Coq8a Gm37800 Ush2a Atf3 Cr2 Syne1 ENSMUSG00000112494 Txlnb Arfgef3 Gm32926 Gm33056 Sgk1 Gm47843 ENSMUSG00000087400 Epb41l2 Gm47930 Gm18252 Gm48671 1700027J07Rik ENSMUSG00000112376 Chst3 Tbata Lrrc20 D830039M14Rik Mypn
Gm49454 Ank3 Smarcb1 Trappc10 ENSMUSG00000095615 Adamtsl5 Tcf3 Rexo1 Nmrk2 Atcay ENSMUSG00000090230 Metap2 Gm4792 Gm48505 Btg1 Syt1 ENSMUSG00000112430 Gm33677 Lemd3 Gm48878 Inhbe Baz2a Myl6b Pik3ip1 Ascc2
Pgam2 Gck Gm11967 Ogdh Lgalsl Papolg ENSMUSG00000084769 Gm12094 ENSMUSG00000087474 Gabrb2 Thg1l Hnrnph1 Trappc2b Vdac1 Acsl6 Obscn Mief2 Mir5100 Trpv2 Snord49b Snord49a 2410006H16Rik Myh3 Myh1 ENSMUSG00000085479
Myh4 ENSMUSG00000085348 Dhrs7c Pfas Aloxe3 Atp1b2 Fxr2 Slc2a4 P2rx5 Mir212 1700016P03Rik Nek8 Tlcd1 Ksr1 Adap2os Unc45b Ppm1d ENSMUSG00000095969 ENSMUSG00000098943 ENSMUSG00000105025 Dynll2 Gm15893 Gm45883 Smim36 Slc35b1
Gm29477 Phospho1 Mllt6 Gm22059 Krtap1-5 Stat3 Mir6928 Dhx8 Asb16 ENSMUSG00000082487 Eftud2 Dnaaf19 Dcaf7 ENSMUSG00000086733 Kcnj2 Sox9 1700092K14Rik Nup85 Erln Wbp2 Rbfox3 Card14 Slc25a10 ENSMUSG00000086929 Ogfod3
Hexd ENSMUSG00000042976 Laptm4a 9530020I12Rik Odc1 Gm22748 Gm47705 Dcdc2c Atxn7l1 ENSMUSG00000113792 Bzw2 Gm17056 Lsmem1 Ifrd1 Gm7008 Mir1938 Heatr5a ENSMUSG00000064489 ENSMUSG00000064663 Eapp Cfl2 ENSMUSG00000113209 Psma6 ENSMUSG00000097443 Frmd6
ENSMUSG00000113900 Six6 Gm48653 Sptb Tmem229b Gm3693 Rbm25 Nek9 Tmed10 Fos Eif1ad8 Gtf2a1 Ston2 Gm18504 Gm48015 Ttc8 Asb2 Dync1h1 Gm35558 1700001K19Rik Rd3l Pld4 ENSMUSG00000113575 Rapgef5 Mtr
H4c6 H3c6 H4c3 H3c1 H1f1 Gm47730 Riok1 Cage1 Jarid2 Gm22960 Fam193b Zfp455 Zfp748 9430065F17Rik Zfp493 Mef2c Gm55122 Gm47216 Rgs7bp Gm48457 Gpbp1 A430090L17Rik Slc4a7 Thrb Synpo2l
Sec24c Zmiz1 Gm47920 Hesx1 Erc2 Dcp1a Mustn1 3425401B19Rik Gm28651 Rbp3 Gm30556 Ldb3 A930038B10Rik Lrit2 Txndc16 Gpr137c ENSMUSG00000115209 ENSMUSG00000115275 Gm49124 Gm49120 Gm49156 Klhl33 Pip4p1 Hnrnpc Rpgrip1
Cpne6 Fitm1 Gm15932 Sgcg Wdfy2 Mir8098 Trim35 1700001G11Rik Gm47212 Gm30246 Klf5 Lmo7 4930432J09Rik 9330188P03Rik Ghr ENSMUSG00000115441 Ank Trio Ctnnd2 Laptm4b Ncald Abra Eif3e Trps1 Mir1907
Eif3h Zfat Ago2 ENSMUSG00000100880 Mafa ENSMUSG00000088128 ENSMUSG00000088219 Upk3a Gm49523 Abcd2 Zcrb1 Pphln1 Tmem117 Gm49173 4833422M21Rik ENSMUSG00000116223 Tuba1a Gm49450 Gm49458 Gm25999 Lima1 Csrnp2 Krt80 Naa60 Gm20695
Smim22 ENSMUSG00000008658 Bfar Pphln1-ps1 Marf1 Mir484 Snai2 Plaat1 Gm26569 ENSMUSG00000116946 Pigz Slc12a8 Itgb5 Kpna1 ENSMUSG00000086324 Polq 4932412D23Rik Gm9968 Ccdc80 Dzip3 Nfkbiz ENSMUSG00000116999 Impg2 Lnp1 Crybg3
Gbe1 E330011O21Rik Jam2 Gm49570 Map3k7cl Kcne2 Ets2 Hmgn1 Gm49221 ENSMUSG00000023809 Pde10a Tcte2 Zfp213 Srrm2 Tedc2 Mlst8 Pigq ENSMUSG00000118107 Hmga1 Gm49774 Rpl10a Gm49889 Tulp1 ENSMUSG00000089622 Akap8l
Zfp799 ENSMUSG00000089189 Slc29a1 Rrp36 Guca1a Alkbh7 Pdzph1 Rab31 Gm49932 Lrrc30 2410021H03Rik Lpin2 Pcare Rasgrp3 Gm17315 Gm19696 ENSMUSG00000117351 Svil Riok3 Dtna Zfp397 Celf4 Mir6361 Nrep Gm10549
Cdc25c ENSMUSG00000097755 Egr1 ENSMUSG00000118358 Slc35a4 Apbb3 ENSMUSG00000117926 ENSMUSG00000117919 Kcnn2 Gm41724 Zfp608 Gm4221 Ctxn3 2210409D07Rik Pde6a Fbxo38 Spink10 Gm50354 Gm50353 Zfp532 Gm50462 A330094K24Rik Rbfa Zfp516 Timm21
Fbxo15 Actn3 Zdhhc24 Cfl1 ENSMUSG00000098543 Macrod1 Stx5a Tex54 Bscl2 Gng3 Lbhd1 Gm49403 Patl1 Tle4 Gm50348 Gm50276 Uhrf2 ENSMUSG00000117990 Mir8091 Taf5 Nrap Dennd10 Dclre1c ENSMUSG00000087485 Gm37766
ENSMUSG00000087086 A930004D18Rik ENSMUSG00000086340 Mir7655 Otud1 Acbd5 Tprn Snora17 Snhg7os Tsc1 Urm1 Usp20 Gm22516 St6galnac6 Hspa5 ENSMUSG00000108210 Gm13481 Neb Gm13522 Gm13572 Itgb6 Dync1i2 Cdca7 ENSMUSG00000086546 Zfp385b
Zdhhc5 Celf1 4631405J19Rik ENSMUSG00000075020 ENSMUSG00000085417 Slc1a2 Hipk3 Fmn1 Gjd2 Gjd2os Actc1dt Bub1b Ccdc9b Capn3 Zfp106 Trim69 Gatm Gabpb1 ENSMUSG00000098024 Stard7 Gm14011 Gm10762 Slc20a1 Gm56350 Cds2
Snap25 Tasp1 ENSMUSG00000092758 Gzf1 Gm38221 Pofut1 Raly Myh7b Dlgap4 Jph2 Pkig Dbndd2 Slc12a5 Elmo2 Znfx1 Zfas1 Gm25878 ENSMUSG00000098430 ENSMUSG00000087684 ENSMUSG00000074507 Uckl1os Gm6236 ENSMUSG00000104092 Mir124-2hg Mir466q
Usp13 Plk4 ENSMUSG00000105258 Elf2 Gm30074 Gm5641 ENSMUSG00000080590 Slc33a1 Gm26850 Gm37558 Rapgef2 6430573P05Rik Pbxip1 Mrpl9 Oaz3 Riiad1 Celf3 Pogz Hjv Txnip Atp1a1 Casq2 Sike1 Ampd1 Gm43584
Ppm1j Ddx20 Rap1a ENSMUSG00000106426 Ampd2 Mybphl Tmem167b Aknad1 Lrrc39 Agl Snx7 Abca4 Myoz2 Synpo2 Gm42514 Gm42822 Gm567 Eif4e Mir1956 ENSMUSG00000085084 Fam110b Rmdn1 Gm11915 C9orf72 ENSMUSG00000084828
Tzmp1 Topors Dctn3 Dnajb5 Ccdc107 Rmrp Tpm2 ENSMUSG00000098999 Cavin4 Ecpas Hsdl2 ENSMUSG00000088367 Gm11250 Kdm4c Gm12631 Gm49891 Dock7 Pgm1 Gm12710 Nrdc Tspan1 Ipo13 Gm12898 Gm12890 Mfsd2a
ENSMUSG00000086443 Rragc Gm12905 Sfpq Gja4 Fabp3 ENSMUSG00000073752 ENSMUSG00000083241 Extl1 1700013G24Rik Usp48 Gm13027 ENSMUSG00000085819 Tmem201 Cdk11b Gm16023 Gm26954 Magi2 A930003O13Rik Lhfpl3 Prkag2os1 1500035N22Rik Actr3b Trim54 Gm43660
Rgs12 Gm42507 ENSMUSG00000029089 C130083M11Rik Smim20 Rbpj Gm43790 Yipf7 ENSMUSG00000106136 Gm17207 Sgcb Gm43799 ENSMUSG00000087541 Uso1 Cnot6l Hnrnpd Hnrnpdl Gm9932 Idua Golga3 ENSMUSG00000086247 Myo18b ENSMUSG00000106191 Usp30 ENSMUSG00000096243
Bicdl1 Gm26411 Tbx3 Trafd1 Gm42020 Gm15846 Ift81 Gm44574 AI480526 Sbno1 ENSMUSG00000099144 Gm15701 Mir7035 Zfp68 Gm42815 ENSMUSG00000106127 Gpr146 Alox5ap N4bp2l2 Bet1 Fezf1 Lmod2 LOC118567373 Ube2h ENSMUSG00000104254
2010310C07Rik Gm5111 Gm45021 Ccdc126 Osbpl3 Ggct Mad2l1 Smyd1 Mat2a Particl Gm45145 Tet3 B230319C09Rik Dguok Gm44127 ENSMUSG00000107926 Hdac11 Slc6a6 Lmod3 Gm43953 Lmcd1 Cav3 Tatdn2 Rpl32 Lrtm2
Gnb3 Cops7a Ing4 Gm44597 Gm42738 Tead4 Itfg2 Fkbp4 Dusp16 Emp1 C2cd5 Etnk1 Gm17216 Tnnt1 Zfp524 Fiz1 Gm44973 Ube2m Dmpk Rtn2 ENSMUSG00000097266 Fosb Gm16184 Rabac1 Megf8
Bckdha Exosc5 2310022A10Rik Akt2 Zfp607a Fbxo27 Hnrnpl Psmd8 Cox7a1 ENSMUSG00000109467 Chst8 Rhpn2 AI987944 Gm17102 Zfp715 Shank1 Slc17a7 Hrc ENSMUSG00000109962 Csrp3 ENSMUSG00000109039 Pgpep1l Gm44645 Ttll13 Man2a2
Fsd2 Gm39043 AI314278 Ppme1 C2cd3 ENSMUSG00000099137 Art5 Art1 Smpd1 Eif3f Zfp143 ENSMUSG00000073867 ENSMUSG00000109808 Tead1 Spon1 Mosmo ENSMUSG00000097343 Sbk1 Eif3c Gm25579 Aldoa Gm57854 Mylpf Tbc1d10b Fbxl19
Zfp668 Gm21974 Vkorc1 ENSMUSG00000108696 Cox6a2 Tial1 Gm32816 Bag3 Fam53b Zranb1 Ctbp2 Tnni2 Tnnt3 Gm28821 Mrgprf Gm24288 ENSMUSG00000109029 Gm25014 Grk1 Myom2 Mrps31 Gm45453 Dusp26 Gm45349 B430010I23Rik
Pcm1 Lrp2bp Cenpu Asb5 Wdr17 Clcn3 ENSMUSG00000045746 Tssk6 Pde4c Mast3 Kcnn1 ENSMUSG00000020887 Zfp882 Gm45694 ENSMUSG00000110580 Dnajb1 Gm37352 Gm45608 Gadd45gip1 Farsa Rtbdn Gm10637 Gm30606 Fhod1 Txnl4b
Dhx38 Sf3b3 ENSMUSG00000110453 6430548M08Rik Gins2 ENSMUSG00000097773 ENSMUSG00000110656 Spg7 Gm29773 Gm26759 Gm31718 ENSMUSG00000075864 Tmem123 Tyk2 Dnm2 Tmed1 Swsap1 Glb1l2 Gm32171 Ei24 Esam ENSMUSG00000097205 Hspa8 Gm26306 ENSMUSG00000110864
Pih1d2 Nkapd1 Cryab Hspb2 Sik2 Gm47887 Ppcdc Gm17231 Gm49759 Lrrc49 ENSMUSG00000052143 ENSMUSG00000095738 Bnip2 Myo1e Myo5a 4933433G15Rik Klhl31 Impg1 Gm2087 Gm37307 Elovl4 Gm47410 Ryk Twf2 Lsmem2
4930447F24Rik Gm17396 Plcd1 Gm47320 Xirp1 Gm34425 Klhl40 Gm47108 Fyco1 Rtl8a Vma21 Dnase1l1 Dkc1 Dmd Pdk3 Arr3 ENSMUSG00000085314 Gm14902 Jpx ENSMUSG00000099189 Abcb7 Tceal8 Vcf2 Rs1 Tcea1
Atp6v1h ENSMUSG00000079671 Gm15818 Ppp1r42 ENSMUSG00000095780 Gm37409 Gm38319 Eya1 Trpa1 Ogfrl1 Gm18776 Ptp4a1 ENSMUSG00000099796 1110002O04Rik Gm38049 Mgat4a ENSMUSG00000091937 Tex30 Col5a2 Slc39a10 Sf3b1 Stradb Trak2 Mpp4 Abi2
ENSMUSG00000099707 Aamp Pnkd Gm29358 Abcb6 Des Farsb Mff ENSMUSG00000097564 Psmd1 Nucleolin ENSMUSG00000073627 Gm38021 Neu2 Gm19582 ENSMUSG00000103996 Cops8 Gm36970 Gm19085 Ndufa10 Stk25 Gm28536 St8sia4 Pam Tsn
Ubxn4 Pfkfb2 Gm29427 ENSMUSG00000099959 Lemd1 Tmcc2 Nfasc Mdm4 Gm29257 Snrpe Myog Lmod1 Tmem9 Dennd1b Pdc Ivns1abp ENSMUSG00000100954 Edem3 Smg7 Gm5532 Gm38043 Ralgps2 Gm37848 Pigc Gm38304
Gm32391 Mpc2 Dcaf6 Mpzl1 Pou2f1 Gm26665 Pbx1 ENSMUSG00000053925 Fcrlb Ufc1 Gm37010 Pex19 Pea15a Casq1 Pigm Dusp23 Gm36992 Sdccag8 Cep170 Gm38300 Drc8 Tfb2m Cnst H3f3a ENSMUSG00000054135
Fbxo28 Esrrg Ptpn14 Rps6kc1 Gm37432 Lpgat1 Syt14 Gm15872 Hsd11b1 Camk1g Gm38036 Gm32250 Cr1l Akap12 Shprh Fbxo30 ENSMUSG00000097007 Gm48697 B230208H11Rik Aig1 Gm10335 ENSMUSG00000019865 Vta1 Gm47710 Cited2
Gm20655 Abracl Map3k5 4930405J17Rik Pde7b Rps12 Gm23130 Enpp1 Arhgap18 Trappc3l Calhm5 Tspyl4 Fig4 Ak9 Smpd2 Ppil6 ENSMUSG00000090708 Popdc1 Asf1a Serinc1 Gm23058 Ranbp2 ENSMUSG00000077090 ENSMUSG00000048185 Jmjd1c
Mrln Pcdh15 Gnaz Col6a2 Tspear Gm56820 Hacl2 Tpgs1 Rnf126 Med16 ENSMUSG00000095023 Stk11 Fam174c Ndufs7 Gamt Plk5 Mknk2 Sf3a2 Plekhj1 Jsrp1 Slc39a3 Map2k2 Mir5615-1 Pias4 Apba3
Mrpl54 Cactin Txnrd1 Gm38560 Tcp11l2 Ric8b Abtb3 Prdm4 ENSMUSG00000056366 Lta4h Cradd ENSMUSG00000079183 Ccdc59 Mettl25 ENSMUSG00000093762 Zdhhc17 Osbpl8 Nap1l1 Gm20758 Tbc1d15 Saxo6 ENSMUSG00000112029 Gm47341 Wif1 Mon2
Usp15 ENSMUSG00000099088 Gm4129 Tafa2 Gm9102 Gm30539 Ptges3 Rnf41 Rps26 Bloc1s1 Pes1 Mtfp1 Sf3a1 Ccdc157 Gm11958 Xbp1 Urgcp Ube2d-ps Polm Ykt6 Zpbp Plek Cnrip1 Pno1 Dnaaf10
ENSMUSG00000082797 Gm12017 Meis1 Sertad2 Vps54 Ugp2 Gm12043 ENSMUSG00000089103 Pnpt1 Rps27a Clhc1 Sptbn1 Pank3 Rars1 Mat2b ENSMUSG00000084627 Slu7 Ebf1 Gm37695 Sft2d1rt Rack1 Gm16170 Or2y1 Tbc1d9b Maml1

--

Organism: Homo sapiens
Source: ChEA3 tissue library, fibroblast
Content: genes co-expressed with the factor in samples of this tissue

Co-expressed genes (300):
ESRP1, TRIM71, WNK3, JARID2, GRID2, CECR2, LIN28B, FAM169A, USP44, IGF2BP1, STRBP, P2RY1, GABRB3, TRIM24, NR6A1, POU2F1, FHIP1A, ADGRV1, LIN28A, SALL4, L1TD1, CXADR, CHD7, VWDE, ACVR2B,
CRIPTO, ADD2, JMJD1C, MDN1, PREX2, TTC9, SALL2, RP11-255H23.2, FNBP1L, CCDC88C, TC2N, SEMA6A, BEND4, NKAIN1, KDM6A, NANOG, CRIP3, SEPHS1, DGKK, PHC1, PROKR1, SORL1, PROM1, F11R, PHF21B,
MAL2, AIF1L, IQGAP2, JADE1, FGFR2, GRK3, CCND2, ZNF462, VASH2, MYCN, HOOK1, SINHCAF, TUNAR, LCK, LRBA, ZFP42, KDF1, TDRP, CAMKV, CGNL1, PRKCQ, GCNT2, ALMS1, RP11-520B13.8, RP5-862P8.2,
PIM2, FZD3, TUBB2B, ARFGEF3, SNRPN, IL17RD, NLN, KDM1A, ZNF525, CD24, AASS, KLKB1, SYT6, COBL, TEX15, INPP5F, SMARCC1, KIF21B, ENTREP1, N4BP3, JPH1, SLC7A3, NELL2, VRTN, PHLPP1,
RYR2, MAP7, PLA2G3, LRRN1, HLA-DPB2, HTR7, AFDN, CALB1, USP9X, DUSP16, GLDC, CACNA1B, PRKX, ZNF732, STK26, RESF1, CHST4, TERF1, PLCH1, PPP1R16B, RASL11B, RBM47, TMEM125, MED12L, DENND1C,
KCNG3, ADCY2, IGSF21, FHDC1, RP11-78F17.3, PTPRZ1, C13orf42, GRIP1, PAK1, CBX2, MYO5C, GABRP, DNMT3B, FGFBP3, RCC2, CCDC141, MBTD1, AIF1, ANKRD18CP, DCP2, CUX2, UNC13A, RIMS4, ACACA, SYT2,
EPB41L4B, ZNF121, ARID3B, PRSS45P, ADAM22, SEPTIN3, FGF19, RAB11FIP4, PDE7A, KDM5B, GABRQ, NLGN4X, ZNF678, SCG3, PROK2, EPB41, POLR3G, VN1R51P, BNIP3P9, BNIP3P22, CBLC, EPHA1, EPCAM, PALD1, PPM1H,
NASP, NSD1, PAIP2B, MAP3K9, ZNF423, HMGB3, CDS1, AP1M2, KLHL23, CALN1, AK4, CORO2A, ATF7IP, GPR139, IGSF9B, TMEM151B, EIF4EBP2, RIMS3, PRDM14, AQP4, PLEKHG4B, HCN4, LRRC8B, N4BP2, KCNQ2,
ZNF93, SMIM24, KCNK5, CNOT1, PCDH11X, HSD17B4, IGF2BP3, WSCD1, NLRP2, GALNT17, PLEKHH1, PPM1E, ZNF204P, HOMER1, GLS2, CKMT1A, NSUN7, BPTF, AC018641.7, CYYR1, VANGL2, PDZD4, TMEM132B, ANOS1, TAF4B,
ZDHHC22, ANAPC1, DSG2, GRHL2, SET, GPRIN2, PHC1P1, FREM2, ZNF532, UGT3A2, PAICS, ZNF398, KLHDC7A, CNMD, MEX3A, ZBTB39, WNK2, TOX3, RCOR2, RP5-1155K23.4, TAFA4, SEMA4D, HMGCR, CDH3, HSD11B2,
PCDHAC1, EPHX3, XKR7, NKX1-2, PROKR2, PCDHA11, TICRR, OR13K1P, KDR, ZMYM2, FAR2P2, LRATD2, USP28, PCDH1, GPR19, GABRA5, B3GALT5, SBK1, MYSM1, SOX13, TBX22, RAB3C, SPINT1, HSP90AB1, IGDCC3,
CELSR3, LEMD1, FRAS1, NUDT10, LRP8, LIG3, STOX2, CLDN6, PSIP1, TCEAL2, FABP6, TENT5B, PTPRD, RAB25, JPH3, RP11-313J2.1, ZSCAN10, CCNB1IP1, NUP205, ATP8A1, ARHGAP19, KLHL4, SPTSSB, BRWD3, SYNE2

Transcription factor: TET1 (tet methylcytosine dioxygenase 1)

* * *

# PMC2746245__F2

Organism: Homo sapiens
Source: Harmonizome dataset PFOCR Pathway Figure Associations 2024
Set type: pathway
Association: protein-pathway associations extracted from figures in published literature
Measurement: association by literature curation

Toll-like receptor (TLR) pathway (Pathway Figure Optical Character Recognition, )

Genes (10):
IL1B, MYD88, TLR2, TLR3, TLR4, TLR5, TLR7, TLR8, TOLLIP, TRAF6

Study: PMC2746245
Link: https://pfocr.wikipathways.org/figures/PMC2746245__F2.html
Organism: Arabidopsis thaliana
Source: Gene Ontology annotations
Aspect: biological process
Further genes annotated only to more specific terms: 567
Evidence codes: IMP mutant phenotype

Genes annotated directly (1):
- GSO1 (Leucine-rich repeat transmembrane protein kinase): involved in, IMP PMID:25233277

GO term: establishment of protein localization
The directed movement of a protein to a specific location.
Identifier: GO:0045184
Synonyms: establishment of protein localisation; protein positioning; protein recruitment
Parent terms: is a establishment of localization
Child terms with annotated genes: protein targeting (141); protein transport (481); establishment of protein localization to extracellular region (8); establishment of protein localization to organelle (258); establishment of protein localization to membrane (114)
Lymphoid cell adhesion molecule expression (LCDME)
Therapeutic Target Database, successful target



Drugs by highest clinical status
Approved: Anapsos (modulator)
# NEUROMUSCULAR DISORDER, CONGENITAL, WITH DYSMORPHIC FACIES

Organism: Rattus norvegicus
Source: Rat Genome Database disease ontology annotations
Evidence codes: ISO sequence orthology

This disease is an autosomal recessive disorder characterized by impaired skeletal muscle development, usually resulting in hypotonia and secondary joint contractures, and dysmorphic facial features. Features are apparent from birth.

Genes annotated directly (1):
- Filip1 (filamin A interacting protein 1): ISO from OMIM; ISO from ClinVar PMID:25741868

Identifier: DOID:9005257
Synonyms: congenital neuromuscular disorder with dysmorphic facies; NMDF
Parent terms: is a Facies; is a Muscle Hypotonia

**What is being asked:** Among the entries above, the lines between the ones containing "Pgam2 Gck Gm11967" and "Myh4 ENSMUSG00000085348 Dhrs7c", inclusive, are to be transcribed exactly. No other line is to be given.

**Written reply:**
Pgam2 Gck Gm11967 Ogdh Lgalsl Papolg ENSMUSG00000084769 Gm12094 ENSMUSG00000087474 Gabrb2 Thg1l Hnrnph1 Trappc2b Vdac1 Acsl6 Obscn Mief2 Mir5100 Trpv2 Snord49b Snord49a 2410006H16Rik Myh3 Myh1 ENSMUSG00000085479
Myh4 ENSMUSG00000085348 Dhrs7c Pfas Aloxe3 Atp1b2 Fxr2 Slc2a4 P2rx5 Mir212 1700016P03Rik Nek8 Tlcd1 Ksr1 Adap2os Unc45b Ppm1d ENSMUSG00000095969 ENSMUSG00000098943 ENSMUSG00000105025 Dynll2 Gm15893 Gm45883 Smim36 Slc35b1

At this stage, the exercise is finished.